Specs Powell
Specs was a drummer’s drummer! When I first sat down with Ed Shaughnessy (1929-2013) who played drums for The Tonight Show starring Johnny Carson, all Ed wanted to talk about was the lessons he learned from Specs Powell!
Specs was also a friend’s friend! And I was humbled and honored to have known him!
I first met Specs in 1994, when he and his beloved wife, Peggy, owned a frozen yogurt shop in the Mission Valley area of San Diego. While visiting Red Norvo, who recorded several albums with Specs, I learned Specs was living in San Diego. When I walked into the shop and asked for Specs I was immediately welcomed into the family. As I recall, Peggy made a delicious strawberry smoothie while I chatted with Specs, and neither would let me pay. A friendship developed that included several events at the Dove Library in Carlsbad, the Museum of Making Music, and an interview for the NAMM Oral History program. All of which were conducted to not only document his history but to give him the respect he deserved for being such a pioneering musician. We really had fun together! The yogurt shop was their investment in retirement but it was clear to me, Specs was a musician at heart!
There is the story when Specs was hired as the first black man (he did not like the term African American because, as he said, “my family was from the Caribbean islands”) for the CBS radio studio orchestra in 1945. Upon returning from lunch, Specs saw a noose had been placed on his drum kit. When I asked him who placed it there, he replied in a most chilling manner, “all of them.”. He meant that no one in that orchestra, the booth, or in the office that saw this noose did anything about it but leave it there, laying on his drum.

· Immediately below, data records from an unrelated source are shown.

# decreased liver regeneration

Organism: Mus musculus (genes given as human orthologs)
Source: Harmonizome dataset MPO Gene-Phenotype Associations
Set type: phenotype
Association: gene-phenotype associations from phenotyping studies of knockout mice
Measurement: association by various assays depending on phenotype

less than the normal ability of liver to regenerate healthy tissue following partial hepatectomy (Mammalian Phenotype Ontology, MP_0005517)

Genes (17):
C3 C3AR1 CAV1 CCNDBP1 CEBPB CREM EGR1 FAH HIF1A IGFBP1 IL6 MGAT3 NFE2L2 NME1 PCSK9 REG1B TIMP3

Link: http://www.informatics.jax.org/searches/Phat.cgi?id=MP:0005517
TLX2 (T cell leukemia homeobox 2)
Homo sapiens, ChEA3 tissue library, breast

Content: genes co-expressed with the factor in samples of this tissue

Co-expressed genes (300):
RP11-161N3.3, COX6B1P3, RP11-812E19.10, RP11-44N21.2, MTCO1P5, OR4P4, SERF1AP1, TSPY1, FBXO10, NECAP1P2, AC005740.4, LTO1P1, RP13-977J11.5, RP4-800M22.2, TAS2R60, CTB-152G17.5, CBX1P2, FNDC3CP, RP11-712B9.6, AC006028.11, AC007237.2, RP11-187C18.3, EFNB3, AC008746.10, FKBP4P2,
AC005255.5, RP11-626I20.1, TRPC7, LL22NC03-48A11.14, HAUS8P1, RP11-293K19.1, TMEM198, ST6GALNAC6, RP11-174E22.2, LL22NC03-22A12.9, PLEKHG5, CT47A6, FDPSP8, RESP18, IGLVIVOR22-2, CTD-2533K21.2, NT5C1A, RP1-48J14.1, OR6K6, RP11-541H12.1, CCER1, RGS8, RCBTB2P1, HMGN2P34, RP11-211N8.6,
KRTAP9-7, RP11-81A22.5, RP13-254B10.1, KRT8P27, CTD-3187F8.12, CCT8L2, STK25P1, AC005034.2, ATP5PBP6, UNC93B8, NANOGP7, OR4C3, RP11-591L14.1, AC068042.1, RP11-560A7.1, OR10AH1P, RP11-815I9.3, DUX4L26, RP11-182E14.1, EXOSC4, SLC25A3P1, GU182352.1, RP11-314N2.2, CICP5, RP11-66N11.6,
RP11-235P11.1, COX15, DUX4L37, SOCS2P1, AXIN1, MTCYBP19, DUX4L35, AC009892.2, DUX4L17, RP11-339B21.8, BECN2, WIZP1, TRPC3, RP11-162O12.1, CTC-425K20.1, RP11-166N6.1, H2BW2, HMGN2P28, RP11-192B18.1, RP11-552O4.2, RP11-452D2.1, RCC2P8, AC091813.2, RP11-486E2.1, PVALEF,
AARS1P1, GAS2L1, CEACAM21, OR3A3, GS1-466O4.3, PRSS46P, RP11-26C10.1, GLIS1, B3GNT6, TRIM7, IZUMO4, RP11-196G18.1, RP11-12P19.2, SDCBP2P1, USP49, MTND6P19, ST13P11, SOAT2, CLCNKB, ECM1P1, OR52J1P, KY, DLGAP3, DUX4L27, RP11-312J18.7,
MAF1, SLC22A13, CABP2, RPL23AP14, MKI67P1, RP5-903E17.2, ATG14, TMED10P2, RP11-106M3.2, CICP26, RP3-431P23.2, UNC93B2, RP13-177J6.3, OR4C45, ACE3P, SPAG11A, AC027612.1, CCT8L1P, ST7L, UGT1A13P, HMGN1P32, OR6Q1, AMMECR1LP1, CTC-339O9.2, FER1L5,
PRDX2P1, BEND5, KRTAP6-1, RP11-188C12.2, OR51F1, RP1-102E24.6, CIMAP1D, REN, SLC4A3, CA10, OR13E1P, HLA-DQB3, RP11-820I16.2, AC016700.4, NALF2, RBM22P5, PPP2R3B, NOP56P2, RP11-335L23.2, AMN, LIN28AP2, RPSAP59, OR52H1, AC092610.12, AC093724.2,
AC008694.3, RP11-147K6.1, RP11-568G11.5, RP1-52J10.9, HMGN1P33, RP11-322N21.2, CCIN, RPL36AP39, KIAA0586, RP11-231I13.2, JAKMIP2, PURG, ASPG, AC139143.2, TRBJ2-2, SYN2, OR4A15, EFCAB14P1, RPS4XP1, KRT33B, INA, CEACAM16, RTN4RL2, AP001331.1, GS1-124K5.9,
IGLV2-28, RP11-291C6.1, CLDN17, WBP1LP7, RP11-281P11.1, KRT18P50, SLC10A2, SLC25A6P5, GAREM2, BOLL, ADGRA1, ZNF362, MYLK2, SLC31A1P1, RP11-478C6.1, RP11-88I21.1, OR6B1, FZD9, BICD1P1, RP11-718M20.5, HINT2P1, OR3A2, ROBO1, ATP6V0CP1, RP11-46A10.6,
RP11-43P8.2, ELOCP24, THRA, VSTM5, AC103563.7, NDUFA5P3, FGFR3P1, C8orf88, C1QL1P1, RP11-872D17.8, OR11I1P, RP11-76N22.1, ADRB3, PPIAP13, MBOAT4, DNAAF8, CTC-441N14.4, RP11-481L19.2, ABHD17AP8, GALR2, CTD-3051L14.14, POU2AF3, GXYLT1P4, PRRT1, SLC17A8,
CATIP, KB-1517D11.2, TRIM51FP, USP17L4, GSTO3P, CRACD, RP11-692E14.1, RP11-402K9.1, GLMP, SPDYE17, LOXL2, RP11-861E21.3, KRT8P42, KRT78, AC131263.1, RP11-390F4.2, HTR1B, YPEL5P1, RP11-501H19.2, EXOC7P1, FAM166AP4, CD70, OR4C10P, TEX22, VPS16,
ULK4P2, MYADML2, CEP43, NTF3, CH507-254M2.5, RP11-270M14.1, PSMC1P6, HTR3A, RP11-51E20.1, RPS3AP50, AGO1, FOXE1, MKRN2OS, CCDC200, RP11-309L24.6, RP11-80F22.8, GNL2P1, RP11-1081L13.5, PDCD6IPP2, MYL6BP1, RPL7L1P11, ZSCAN5C, COASY, RRP9, NEFH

When I asked him “What did you do?”, he replied with a firm, “I played my ass off!”.
Specs played and/or recorded with (as he once said) “anybody you can name” and he wasn’t too far off. During the record strike of World War II, Specs was the go-to drummer who played on hundreds of V-Discs, designed to entertain the troops overseas. He played on 52nd Street in New York in nearly every club and alongside some of the greatest jazz acts of the day, such as Billie Holiday and Charlie Shavers. He recorded a few of his own albums including Movin’ In and Spces Powell Presents Big Band Jazz. I personally love his recordings with Red Norvo, Teddy Wilson, and John Kirby. What a feel Specs had for the groove!
In the early 1950s, after Specs decided to focus on studio work to support his young family, he realized he could make double scale from the musician’s union if he was listed as the drummer and the percussionist. On one of his early dates for both roles, he had to play drums then quickly switch to the bongos. He tried holding the bongos between his knees but that did not work, then he thought about hanging them somehow on a stand. Specs solicited the help of a young drummer and engineer from the neighborhood named Marty Cohen. Marty created a bracket to attach the bongos to a stand. Specs got the double pay and Marty began creating more brackets and stands and soon established the Latin Percussion (LP) Company. In his own NAMM interview, Marty said it was Spec’s idea that “revolutionized percussion!”. Specs was always proud of the role he played in Marty’s career.
After years in the studio (recordings, TV and radio), Specs retired to the Caribbean’s for a few years where he and his wife Peggy invested in real estate. They moved to San Diego where they opened their yogurt shop, which is when I came into the picture. A few years later I started my career at NAMM and happily worked with Specs as often as I could. In April 2000, I invited Specs to join in on a special photograph that was NAMM’s version of “The Great Day In Harlem” photograph, in which 70 musicians gathered at the NAMM building. We called our photo “The Great Day in Carlsbad”. It was a great day indeed! Specs was delighted to see many of his old friends there such as James Moody and Chubby Jackson. It was at that time that I learned that Specs was THERE for that Harlem photoshoot in 1958. He arrived before the 10:00 appointment but had to leave for a studio recording before the photo was taken because so many fellow musicians arrived late.
I never missed an opportunity to include Specs in whatever I was doing, especially if it gave me the chance to learn from him. In 2001, Specs and I provided a series of lectures at the Dove Library in Carlsbad about jazz, which was a thrill for me. One of our special guests was Herb Jeffries, who sang for Duke Ellington. Specs was on hand for several special tours of the Museum of Making Music where I served as the first curator. Later, as a music historian for NAMM, I interviewed Specs for our Oral History program.
When Specs was 85 and in failing health, I visited more than ever before, to help Peggy, to comfort Specs, and because I wanted to gain all that I could from this man I had come to love. When he was on hospice I would often walk into the room already talking (to make sure he was ready for me). On one visit I walked into the room before he saw me and asked loudly, “Was Billie Holiday sexy?”, he replied with an enthusiastic “YES, yes she was!”. I was with Specs every day for three weeks before his passing on September 15, 2007. I was honored that Peggy asked me to speak at his memorial service and even more honored when she asked if there was anything of his that I wanted. I replied with one item: Spec’s specs. These are among my most treasured items as this pair of glasses once guided a man who guided me.